Faut-il déclarer sa location Airbnb en mairie à Bordeaux ?

Oui, la déclaration en mairie et l'obtention d'un numéro d'enregistrement sont obligatoires depuis 2019. Ce numéro doit figurer sur toutes les annonces. Pour les résidences principales, la limite est de 120 nuits par an. Pour les résidences secondaires dans l'hypercentre, une autorisation de changement d'usage est requise. L'amende pour défaut de déclaration est de 5 000 €.

Quels quartiers de Bordeaux rapportent le plus en LCD ?

Le Triangle d'Or et Saint-Pierre offrent les tarifs les plus élevés (100 à 170 € la nuit pour un T2) avec un fort taux d'occupation. Les Chartrons ont un très bon rapport entre tarif et remplissage avec une clientèle fidèle. Les Bassins à Flot sont en développement avec des tarifs plus bas mais une demande croissante.

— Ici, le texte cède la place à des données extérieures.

rxn09151: Phospholipase A2 (phosphatidylethanolamine, n-C12:0) (periplasm) | H2O + phosphatidylethanolamine didodecanoyl <=> H+ + ddca + 1-Acyl-sn-glycero-3-phosphoethanolamine dodecanoyl | cytosol | 3.1.1.4 | peg.3062 | -
rxn09123: Phospholipase A1 (phosphatidate, n-C12:0) (periplasm) | H2O + 1,2-didodecanoyl-sn-glycerol 3-phosphate <=> H+ + ddca + 2-dodecanoyl-sn-glycerol 3-phosphate | cytosol | 3.1.1.32 | peg.3062 | -
rxn08817: Lysophospholipase L2 (2-acylglycerophosphotidate, n-C12:0) | H2O + 2-dodecanoyl-sn-glycerol 3-phosphate <=> H+ + Glycerol-3-phosphate + ddca | cytosol | 3.1.1.5 | peg.39 | -
rxn08549: glycerol-3-phosphate acyltransferase (C16:0) | Glycerol-3-phosphate + Palmitoyl-ACP => ACP + 1-hexadecanoyl-sn-glycerol 3-phosphate | cytosol | 2.3.1.15 | (peg.1448 and peg.2871) or (peg.250) | -
rxn05453: 13-methyl-tetra-decanoyl-ACP:[acyl-carrier-protein] transferase | CoA + 13-methyl-tetra-decanoyl-ACP <=> fa3coa + ACP | cytosol | 2.3.1.0 | peg.1450 | -
rxn05451: 12-methyl-tetra-decanoyl-ACP:[acyl-carrier-protein] transferase | CoA + 12-methyl-tetra-decanoyl-ACP <=> fa4coa + ACP | cytosol | 2.3.1.0 | peg.1450 | -
rxn10209: anteisopentadecanoyl-glycerol-3-phosphate O-acyltransferase | Glycerol-3-phosphate + fa4coa => CoA + 1-anteisopentadecanoyl-sn-glycerol 3-phosphate | cytosol | 2.3.1.15 | (peg.1448 and peg.2871) or (peg.250) | -
rxn10218: anteisopentadecanoyl-1-acylglycerol-3-phosphate O-acyltransferase | fa4coa + 1-anteisopentadecanoyl-sn-glycerol 3-phosphate => CoA + 1,2-dianteisopentadecanoyl-sn-glycerol 3-phosphate | cytosol | 2.3.1.51 | (peg.123) or (peg.3349) | -
rxn10257: anteisopentadecanoyl-Diacylglycerol kinase | ATP + 1,2-Dianteisopentadecanoyl-sn-glycerol <=> ADP + 1,2-dianteisopentadecanoyl-sn-glycerol 3-phosphate | cytosol | 2.7.1.107 | peg.227 | -
rxn10224: anteisopentadecanoyl-phosphatidate cytidylyltransferase | CTP + 1,2-dianteisopentadecanoyl-sn-glycerol 3-phosphate <=> PPi + CDP-1,2-dianteisopentadecanoylglycerol | cytosol | 2.7.7.41 | peg.1224 | -
rxn10230: anteisopentadecanoyl-CDPdiacylglycerol-serine O-phosphatidyltransferase | L-Serine + CDP-1,2-dianteisopentadecanoylglycerol => CMP + H+ + Dianteisopentadecanoylphosphatidylserine | cytosol | 2.7.8.8 | (peg.1858) or (peg.639) | -
rxn10236: anteisopentadecanoyl-phosphatidylserine decarboxylase | 2 H+ + Dianteisopentadecanoylphosphatidylserine <=> CO2 + Dianteisopentadecanoylphosphatidylethanolamine | cytosol | 4.1.1.65 | peg.3187 | -
rxn10263: anteisopentadecanoyl-CDPdiacylglycerol:sn-glycerol-3-phosphate 3-phosphatidyltransferase | Glycerol-3-phosphate + CDP-1,2-dianteisopentadecanoylglycerol <=> CMP + Dianteisopentadecanoylphosphatidylglycerophosphate | cytosol | 2.7.8.5 | peg.2540 | -
rxn10269: anteisopentadecanoyl-Phosphatidylglycerophosphate phosphohydrolase | H2O + Dianteisopentadecanoylphosphatidylglycerophosphate => Phosphate + H+ + Dianteisopentadecanoylphosphatidylglycerol | cytosol | 3.1.3.27 | peg.992 | -
rxn05358: 2-methylbutanoyl-CoA:[acyl-carrier-protein] transferase | 2-Methylbutyryl-CoA + ACP <=> CoA + 2-methylbutyryl-ACP | cytosol | 2.3.1.0 | peg.1450 | -
rxn05359: 4-methyl-3-oxo-hexanoyl-ACP:malonyl-[acyl-carrier-protein] C-acyltransferase (decarboxylating) | H+ + Malonyl-acyl-carrierprotein- + 2-methylbutyryl-ACP => CO2 + ACP + 4-methyl-3-oxo-hexanoyl-ACP | cytosol | 2.3.1.0 | peg.1449 and peg.1453 | -
rxn05457: tetradecanoyl-ACP:[acyl-carrier-protein] transferase | CoA + Myristoyl-ACP <=> Myristoyl-CoA + ACP | cytosol | 2.3.1.1 | peg.1450 | -
rxn05452: 14-methyl-hexa-decanoyl-ACP:[acyl-carrier-protein] transferase | CoA + 14-methyl-hexa-decanoyl-ACP <=> fa12coa + ACP | cytosol | 2.3.1.0 | peg.1450 | -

Y a-t-il une saisonnalité forte à Bordeaux ?

La haute saison va de mai à octobre, renforcée par la Fête du Vin biennale et les vendanges en automne. L'hiver est plus calme mais pas creux : le tourisme d'affaires, les salons à Bordeaux-Lac et les matchs de rugby maintiennent un plancher d'occupation. Bordeaux reste active 10 à 11 mois par an.